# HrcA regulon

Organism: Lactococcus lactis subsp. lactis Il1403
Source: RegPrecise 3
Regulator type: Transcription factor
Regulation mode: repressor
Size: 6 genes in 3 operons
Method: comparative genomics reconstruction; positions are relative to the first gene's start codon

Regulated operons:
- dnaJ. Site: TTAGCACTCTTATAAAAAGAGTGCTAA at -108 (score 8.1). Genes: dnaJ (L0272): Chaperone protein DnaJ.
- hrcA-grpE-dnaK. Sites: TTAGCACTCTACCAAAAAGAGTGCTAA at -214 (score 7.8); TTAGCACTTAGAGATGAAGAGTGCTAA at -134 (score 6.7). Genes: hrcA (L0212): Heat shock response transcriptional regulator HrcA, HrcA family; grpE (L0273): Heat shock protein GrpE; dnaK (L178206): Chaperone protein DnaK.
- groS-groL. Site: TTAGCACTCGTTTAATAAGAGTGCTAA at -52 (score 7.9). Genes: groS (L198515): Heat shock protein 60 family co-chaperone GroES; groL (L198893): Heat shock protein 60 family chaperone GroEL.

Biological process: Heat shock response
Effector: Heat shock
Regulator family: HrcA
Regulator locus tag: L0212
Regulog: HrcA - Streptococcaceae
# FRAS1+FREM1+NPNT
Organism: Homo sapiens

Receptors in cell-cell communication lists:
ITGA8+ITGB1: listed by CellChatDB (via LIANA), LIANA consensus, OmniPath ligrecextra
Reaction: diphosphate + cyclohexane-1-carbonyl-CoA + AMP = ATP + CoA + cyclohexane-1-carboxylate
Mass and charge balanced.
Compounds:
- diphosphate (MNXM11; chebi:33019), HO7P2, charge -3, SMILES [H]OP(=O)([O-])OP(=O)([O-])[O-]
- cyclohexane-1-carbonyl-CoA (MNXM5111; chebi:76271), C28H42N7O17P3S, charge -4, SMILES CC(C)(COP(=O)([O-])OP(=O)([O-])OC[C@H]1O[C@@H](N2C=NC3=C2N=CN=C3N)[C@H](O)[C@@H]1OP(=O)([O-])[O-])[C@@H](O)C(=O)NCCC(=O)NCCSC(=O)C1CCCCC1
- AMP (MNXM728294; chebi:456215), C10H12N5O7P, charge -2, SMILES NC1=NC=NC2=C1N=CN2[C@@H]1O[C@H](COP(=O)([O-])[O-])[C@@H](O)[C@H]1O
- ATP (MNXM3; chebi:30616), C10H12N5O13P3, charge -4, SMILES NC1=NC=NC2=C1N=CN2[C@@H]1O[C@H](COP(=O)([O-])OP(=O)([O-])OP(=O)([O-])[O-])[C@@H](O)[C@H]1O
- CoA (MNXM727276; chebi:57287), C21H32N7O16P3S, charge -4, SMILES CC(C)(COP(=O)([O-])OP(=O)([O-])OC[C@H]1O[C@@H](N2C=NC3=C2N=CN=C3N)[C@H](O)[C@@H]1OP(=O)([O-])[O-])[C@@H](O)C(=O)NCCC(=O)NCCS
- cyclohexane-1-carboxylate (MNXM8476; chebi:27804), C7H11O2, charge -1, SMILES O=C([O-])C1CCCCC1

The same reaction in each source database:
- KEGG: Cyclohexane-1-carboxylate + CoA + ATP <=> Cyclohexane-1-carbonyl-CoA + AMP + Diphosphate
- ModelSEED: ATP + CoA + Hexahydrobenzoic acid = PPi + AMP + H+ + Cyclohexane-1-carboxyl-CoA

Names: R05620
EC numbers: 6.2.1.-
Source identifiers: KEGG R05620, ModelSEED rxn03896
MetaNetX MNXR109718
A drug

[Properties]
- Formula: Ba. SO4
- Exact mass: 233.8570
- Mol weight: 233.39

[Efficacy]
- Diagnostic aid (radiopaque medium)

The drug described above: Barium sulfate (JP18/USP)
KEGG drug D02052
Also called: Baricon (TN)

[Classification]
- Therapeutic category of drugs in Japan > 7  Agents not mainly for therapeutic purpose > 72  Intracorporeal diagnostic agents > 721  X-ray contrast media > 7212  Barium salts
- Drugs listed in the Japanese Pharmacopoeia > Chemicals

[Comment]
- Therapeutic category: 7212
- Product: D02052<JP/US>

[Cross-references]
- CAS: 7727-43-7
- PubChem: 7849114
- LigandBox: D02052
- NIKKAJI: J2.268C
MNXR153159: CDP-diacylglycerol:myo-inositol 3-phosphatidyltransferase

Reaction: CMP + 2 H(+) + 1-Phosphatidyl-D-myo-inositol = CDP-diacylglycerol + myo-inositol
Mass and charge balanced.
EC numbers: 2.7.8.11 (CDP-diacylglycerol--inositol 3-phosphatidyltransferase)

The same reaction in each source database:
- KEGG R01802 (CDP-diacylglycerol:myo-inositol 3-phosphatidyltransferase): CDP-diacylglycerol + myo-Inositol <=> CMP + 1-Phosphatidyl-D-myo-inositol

---

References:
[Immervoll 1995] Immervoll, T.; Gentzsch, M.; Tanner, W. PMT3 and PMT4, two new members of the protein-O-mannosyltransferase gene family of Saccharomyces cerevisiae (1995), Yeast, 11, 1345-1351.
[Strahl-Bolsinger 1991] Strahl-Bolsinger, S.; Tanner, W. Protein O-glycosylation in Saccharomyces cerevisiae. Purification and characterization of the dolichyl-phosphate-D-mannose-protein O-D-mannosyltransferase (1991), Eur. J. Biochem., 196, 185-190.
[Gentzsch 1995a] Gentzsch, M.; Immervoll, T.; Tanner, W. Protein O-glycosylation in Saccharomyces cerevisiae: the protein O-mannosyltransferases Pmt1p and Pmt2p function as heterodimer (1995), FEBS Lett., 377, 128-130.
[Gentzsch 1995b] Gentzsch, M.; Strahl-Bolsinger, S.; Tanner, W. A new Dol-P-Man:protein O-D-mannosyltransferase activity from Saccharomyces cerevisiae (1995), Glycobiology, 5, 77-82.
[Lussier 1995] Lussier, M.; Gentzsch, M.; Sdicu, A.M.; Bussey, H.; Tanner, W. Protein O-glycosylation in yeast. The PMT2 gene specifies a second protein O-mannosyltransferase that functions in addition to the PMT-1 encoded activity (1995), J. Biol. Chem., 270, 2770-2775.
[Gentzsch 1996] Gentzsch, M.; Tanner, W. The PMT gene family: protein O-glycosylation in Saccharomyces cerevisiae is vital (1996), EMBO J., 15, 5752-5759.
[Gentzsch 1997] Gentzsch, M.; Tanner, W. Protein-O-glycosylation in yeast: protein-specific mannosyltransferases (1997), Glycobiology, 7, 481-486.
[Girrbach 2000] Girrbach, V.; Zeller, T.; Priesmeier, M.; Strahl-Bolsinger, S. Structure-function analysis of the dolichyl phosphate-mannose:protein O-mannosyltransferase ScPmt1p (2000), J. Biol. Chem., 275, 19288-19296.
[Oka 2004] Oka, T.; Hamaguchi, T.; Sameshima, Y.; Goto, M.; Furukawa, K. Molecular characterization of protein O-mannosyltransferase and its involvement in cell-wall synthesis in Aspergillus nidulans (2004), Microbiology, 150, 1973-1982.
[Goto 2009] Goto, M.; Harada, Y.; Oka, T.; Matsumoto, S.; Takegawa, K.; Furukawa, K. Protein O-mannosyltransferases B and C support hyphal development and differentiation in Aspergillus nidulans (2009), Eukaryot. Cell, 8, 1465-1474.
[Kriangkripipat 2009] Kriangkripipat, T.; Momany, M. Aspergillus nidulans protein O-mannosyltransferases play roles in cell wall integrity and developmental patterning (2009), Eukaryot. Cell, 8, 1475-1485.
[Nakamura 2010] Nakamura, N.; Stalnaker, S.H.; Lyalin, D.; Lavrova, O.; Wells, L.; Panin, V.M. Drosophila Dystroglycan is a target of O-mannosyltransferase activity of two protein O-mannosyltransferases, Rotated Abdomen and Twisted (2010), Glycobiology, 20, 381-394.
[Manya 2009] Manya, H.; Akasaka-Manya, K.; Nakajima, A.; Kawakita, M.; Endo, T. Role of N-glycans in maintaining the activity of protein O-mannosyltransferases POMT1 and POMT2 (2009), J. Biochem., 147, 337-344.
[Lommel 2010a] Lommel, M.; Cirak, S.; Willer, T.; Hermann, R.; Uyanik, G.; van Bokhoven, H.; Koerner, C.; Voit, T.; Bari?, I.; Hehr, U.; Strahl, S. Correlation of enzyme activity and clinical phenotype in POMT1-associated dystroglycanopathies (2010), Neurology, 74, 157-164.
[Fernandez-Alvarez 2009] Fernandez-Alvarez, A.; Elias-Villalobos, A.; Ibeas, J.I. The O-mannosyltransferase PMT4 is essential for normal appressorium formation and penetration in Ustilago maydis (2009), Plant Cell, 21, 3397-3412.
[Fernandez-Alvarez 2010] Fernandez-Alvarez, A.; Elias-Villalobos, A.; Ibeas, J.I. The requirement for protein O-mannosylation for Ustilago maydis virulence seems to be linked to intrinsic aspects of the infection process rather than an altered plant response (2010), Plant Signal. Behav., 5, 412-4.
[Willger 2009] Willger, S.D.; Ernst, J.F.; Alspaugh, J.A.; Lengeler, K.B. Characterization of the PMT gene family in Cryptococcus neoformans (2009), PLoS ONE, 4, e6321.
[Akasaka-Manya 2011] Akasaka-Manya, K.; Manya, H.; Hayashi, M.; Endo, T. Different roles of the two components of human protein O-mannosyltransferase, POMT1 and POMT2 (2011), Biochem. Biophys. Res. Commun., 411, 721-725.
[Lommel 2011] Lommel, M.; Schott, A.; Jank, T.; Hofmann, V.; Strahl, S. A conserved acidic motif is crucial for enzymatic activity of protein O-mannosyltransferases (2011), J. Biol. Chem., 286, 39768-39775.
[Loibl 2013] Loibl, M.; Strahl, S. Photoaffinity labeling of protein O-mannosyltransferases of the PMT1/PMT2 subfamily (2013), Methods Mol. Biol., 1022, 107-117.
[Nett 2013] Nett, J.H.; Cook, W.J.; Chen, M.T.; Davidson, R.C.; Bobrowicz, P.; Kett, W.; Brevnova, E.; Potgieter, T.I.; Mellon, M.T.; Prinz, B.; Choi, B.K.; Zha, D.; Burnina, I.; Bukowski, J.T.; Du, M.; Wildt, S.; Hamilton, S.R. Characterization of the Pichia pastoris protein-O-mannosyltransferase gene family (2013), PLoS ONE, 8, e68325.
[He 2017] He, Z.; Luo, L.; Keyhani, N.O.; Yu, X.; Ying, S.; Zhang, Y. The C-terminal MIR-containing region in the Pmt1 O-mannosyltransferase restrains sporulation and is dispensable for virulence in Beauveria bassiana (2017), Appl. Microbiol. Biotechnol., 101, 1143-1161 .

## WHAT YOU ARE ASKED TO DO
Look above for the line with "[Cross-references]" and the line with "- KEGG R01802". Retype those two lines and every line between them exactly, adding nothing.

## ANSWER
[Cross-references]
- CAS: 7727-43-7
- PubChem: 7849114
- LigandBox: D02052
- NIKKAJI: J2.268C
MNXR153159: CDP-diacylglycerol:myo-inositol 3-phosphatidyltransferase

Reaction: CMP + 2 H(+) + 1-Phosphatidyl-D-myo-inositol = CDP-diacylglycerol + myo-inositol
Mass and charge balanced.
EC numbers: 2.7.8.11 (CDP-diacylglycerol--inositol 3-phosphatidyltransferase)

The same reaction in each source database:
- KEGG R01802 (CDP-diacylglycerol:myo-inositol 3-phosphatidyltransferase): CDP-diacylglycerol + myo-Inositol <=> CMP + 1-Phosphatidyl-D-myo-inositol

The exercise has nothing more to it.